> ASSIGNMENT
Some lines hold the string "CHRND". Copy all of them from the material that follows.

> MATERIAL FOR THE TASK
# Signaling by Choline acetyltransferase
Organism: Homo sapiens
Source: CellPhoneDB v5

Ligand -> receptor pairs (+ joins subunits):
- Acetylcholine (made or released through SLC10A4+CHAT) -> CHRNA3+CHRNB4 (ligand-receptor)
- Acetylcholine (made or released through SLC10A4+CHAT) -> CHRNA4+CHRNB2 (ligand-receptor)
- Acetylcholine (made or released through SLC10A4+CHAT) -> CHRM2 (ligand-receptor)
- Acetylcholine (made or released through SLC10A4+CHAT) -> CHRM4 (ligand-receptor)
- Acetylcholine (made or released through SLC10A4+CHAT) -> CHRM5 (ligand-receptor)
- Acetylcholine (made or released through SLC10A4+CHAT) -> CHRM1 (ligand-receptor)
- Acetylcholine (made or released through SLC10A4+CHAT) -> CHRM3 (ligand-receptor)
- Acetylcholine (made or released through SLC10A4+CHAT) -> CHRNA1+CHRNB1+CHRND+CHRNE (ligand-receptor)
- Acetylcholine (made or released through SLC10A4+CHAT) -> CHRNA1+CHRNB1+CHRND+CHRNG (ligand-receptor)
- Acetylcholine (made or released through SLC10A4+CHAT) -> CHRNA7 (ligand-receptor)
- Acetylcholine (made or released through SLC18A3+CHAT) -> CHRNA3+CHRNB4 (ligand-receptor)
- Acetylcholine (made or released through SLC18A3+CHAT) -> CHRNA4+CHRNB2 (ligand-receptor)
- Acetylcholine (made or released through SLC18A3+CHAT) -> CHRM2 (ligand-receptor)
- Acetylcholine (made or released through SLC18A3+CHAT) -> CHRM4 (ligand-receptor)
- Acetylcholine (made or released through SLC18A3+CHAT) -> CHRM5 (ligand-receptor)
- Acetylcholine (made or released through SLC18A3+CHAT) -> CHRM1 (ligand-receptor)
- Acetylcholine (made or released through SLC18A3+CHAT) -> CHRM3 (ligand-receptor)
- Acetylcholine (made or released through SLC18A3+CHAT) -> CHRNA1+CHRNB1+CHRND+CHRNE (ligand-receptor)
- Acetylcholine (made or released through SLC18A3+CHAT) -> CHRNA1+CHRNB1+CHRND+CHRNG (ligand-receptor)
- Acetylcholine (made or released through SLC18A3+CHAT) -> CHRNA7 (ligand-receptor)
- Acetylcholine (made or released through SLC5A7+CHAT) -> CHRNA3+CHRNB4 (ligand-receptor)
- Acetylcholine (made or released through SLC5A7+CHAT) -> CHRNA4+CHRNB2 (ligand-receptor)
- Acetylcholine (made or released through SLC5A7+CHAT) -> CHRM2 (ligand-receptor)
- Acetylcholine (made or released through SLC5A7+CHAT) -> CHRM4 (ligand-receptor)
- Acetylcholine (made or released through SLC5A7+CHAT) -> CHRM5 (ligand-receptor)
- Acetylcholine (made or released through SLC5A7+CHAT) -> CHRM1 (ligand-receptor)
- Acetylcholine (made or released through SLC5A7+CHAT) -> CHRM3 (ligand-receptor)
- Acetylcholine (made or released through SLC5A7+CHAT) -> CHRNA1+CHRNB1+CHRND+CHRNE (ligand-receptor)
- Acetylcholine (made or released through SLC5A7+CHAT) -> CHRNA1+CHRNB1+CHRND+CHRNG (ligand-receptor)
- Acetylcholine (made or released through SLC5A7+CHAT) -> CHRNA7 (ligand-receptor)

Ligand-side genes: CHAT (Choline O-acetyltransferase); SLC10A4 (Putative sodium/bile acid cotransporter 4); SLC18A3 (Vesicular acetylcholine transporter); SLC5A7 (High affinity choline transporter 1)
Receptor genes: CHRM1 (Muscarinic acetylcholine receptor M1); CHRM2 (Muscarinic acetylcholine receptor M2); CHRM3 (Muscarinic acetylcholine receptor M3); CHRM4 (Muscarinic acetylcholine receptor M4); CHRM5 (Muscarinic acetylcholine receptor M5); CHRNA1 (Acetylcholine receptor subunit alpha); CHRNA3 (Neuronal acetylcholine receptor subunit alpha-3); CHRNA4 (Neuronal acetylcholine receptor subunit alpha-4); CHRNA7 (Neuronal acetylcholine receptor subunit alpha-7); CHRNB1 (Acetylcholine receptor subunit beta); CHRNB2 (Neuronal acetylcholine receptor subunit beta-2); CHRNB4 (Neuronal acetylcholine receptor subunit beta-4); CHRND (Acetylcholine receptor subunit delta); CHRNE (Acetylcholine receptor subunit epsilon); CHRNG (Acetylcholine receptor subunit gamma)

> SOLUTION
- Acetylcholine (made or released through SLC10A4+CHAT) -> CHRNA1+CHRNB1+CHRND+CHRNE (ligand-receptor)
- Acetylcholine (made or released through SLC10A4+CHAT) -> CHRNA1+CHRNB1+CHRND+CHRNG (ligand-receptor)
- Acetylcholine (made or released through SLC18A3+CHAT) -> CHRNA1+CHRNB1+CHRND+CHRNE (ligand-receptor)
- Acetylcholine (made or released through SLC18A3+CHAT) -> CHRNA1+CHRNB1+CHRND+CHRNG (ligand-receptor)
- Acetylcholine (made or released through SLC5A7+CHAT) -> CHRNA1+CHRNB1+CHRND+CHRNE (ligand-receptor)
- Acetylcholine (made or released through SLC5A7+CHAT) -> CHRNA1+CHRNB1+CHRND+CHRNG (ligand-receptor)
Receptor genes: CHRM1 (Muscarinic acetylcholine receptor M1); CHRM2 (Muscarinic acetylcholine receptor M2); CHRM3 (Muscarinic acetylcholine receptor M3); CHRM4 (Muscarinic acetylcholine receptor M4); CHRM5 (Muscarinic acetylcholine receptor M5); CHRNA1 (Acetylcholine receptor subunit alpha); CHRNA3 (Neuronal acetylcholine receptor subunit alpha-3); CHRNA4 (Neuronal acetylcholine receptor subunit alpha-4); CHRNA7 (Neuronal acetylcholine receptor subunit alpha-7); CHRNB1 (Acetylcholine receptor subunit beta); CHRNB2 (Neuronal acetylcholine receptor subunit beta-2); CHRNB4 (Neuronal acetylcholine receptor subunit beta-4); CHRND (Acetylcholine receptor subunit delta); CHRNE (Acetylcholine receptor subunit epsilon); CHRNG (Acetylcholine receptor subunit gamma)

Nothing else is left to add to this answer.